Under intensifying climate change impacts, accurate quantification of population exposure to urban flooding has become an imperative component of risk mitigation strategies, particularly when considering the dynamic nature of human mobility patterns. Previous assessments relying on neighborhood block-scale population estimates derived from conventional census data have been constrained by significant spatial aggregation errors. This study presents methodological advancements through the integration of social sensing data analytics, enabling unprecedented spatial resolution at the building scale while capturing real-time population dynamics.
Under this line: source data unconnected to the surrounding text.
Adrenomedullin (ADM)
Therapeutic Target Database, clinical trial target

Gene: ADM
Synonyms: AM; ADM
Class: Adrenomedullin
Function: AM and PAMP are potent hypotensive and vasodilatator agents. Numerous actions have been reported most related to the physiologic control of fluid and electrolyte homeostasis. In the kidney, am is diuretic and natriuretic, and both am and pamp inhibit aldosterone secretion by direct adrenal actions. In pituitary gland, both peptides at physiologically relevant doses inhibit basal ACTH secretion. Both peptides appear to act in brain and pituitary gland to facilitate the loss of plasma volume, actions which complement their hypotensive effects in blood vessels.

Drugs by highest clinical status
Phase 2: BAY1097761
PMC2824740__F5
Homo sapiens, Harmonizome dataset PFOCR Pathway Figure Associations 2024

Strain-induced quantitative mRNA-expression analysis of PDL cells related to MAP-kinase signalling and cell cycle, ECM and integrins, and growth factor pathways (Pathway Figure Optical Character Recognition, )

Study: PMC2824740
Link: https://pfocr.wikipathways.org/figures/PMC2824740__F5.html
Set type: pathway
Association: protein-pathway associations extracted from figures in published literature
Measurement: association by literature curation

Genes (13):
- VEGFA (vascular endothelial growth factor A)
- FOS (Fos proto-oncogene, AP-1 transcription factor subunit)
- HBEGF (heparin binding EGF like growth factor)
- VEGFC (vascular endothelial growth factor C)
- EREG (epiregulin)
- MMP12 (matrix metallopeptidase 12)
- CDKN2C (cyclin dependent kinase inhibitor 2C)
- FGF9 (fibroblast growth factor 9)
- IL18 (interleukin 18)
- COL14A1 (collagen type XIV alpha 1 chain)
- IL11 (interleukin 11)
- BMP2 (bone morphogenetic protein 2)
- FGF2 (fibroblast growth factor 2)
Organism: Xenopus tropicalis
Source: Gene Ontology annotations
Aspect: biological process
Evidence codes: IBA biological aspect of ancestor; ISS sequence or structural similarity

Genes annotated directly (2):
- hes4 (hes family bHLH transcription factor 4): acts upstream of or within, ISS
- unc45b (unc-45 myosin chaperone B): acts upstream of or within, ISS

Genes annotated directly: involved in, IBA (71):
crygdl.9, crygdl.12, LOC116412118, crygdl.15, crygdl.32, LOC116412119, LOC101731560, crybb1, LOC116412008, crygdl.30, LOC116412113, LOC101731848, crygdl.31, LOC101731166, LOC100492272, crygdl.43, crygdl.2, cryga.4, LOC101730653, LOC100490813, crygdl.24, cryga.2, LOC100490478, crygdl.5, crygdl.40,
LOC100490987, crygdl.17, crygdl.14, crygdl, crygdl.28, LOC116406474, crygdl.19, cryaa, crygn, crygdl.23, LOC101731459, cryga.3, crybg3, cryba4, crygbl.2, LOC116412112, cryga.7, LOC108644466, cryga.5, crygdl.22, crygdl2.2, crygdl.37, crygdl.33, LOC116406455, crygdl.7,
crygdl.48, crygdl.35, cryba2, cryga, crygdl.13, crybb2, cryba1.2, crygdl.25, nhs, LOC100490647, LOC116406504, crygdl.27, crygdl.11, crygdl.45, cryba1, crygdl.4, crygdl.44, cryga.6, crygdl.16, crybb3, crygdl.29

Further genes annotated to more specific terms (4):
prox1, shroom2, tdrd7, bfsp1

GO term: lens development in camera-type eye
The process whose specific outcome is the progression of the lens over time, from its formation to the mature structure. The lens is a transparent structure in the eye through which light is focused onto the retina. An example of this process is found in Mus musculus.
Identifier: GO:0002088
Synonyms: lens development; lens development in camera-style eye
Parent terms: is a animal gross anatomical part developmental process; part of camera-type eye development
Child terms with annotated genes: lens morphogenesis in camera-type eye (3); lens fiber cell differentiation (3)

We developed an agent-based simulation framework that incorporates (1) building-based urban environment, (2) hydrodynamic flood modeling outputs, and (3) empirically grounded human mobility patterns derived from multi-source geospatial big data. The implemented model systematically evaluates transient population exposure through spatiotemporal superposition analysis of flood characteristics and human occupancy patterns across different urban functional zones in Lishui City, China. Firstly, multi-source points of interest (POIs) data are aggregated to acquire activated time of buildings, and an urban environment system at the building scale is constructed. Then, with population, buildings, and roads as the agents, and population behavior rules, activity time of buildings, and road accessibility as constraints, an agent-based model in an urban flood scenario is designed to dynamically simulate the distribution of population. Finally, the population dynamics of urban flood exposure under a flood scenario with a 50-year return is simulated. We found that the traditional exposure assessment method at the block scale significantly overestimated the exposure, which is four times of our results based on building scale. The proposed method enables a clearer portrayal of the disaster occurrence process at the urban local level. This work, for the first time, incorporates multi-source social sensing data and the triadic relationship between human activities, time, and space in the disaster process into flood exposure assessment. The outcomes of this study can contribute to estimate the susceptibility to urban flooding and formulate emergency response plans.

Suggested Citation

  • Shaonan Zhu & Xin Yang & Jiabao Yang & Jun Zhang & Qiang Dai & Zhenzhen Liu, 2025. "Dynamic Assessment of Population Exposure to Urban Flooding Considering Building Characteristics," Land, MDPI, vol. 14(4), pages 1-16, April.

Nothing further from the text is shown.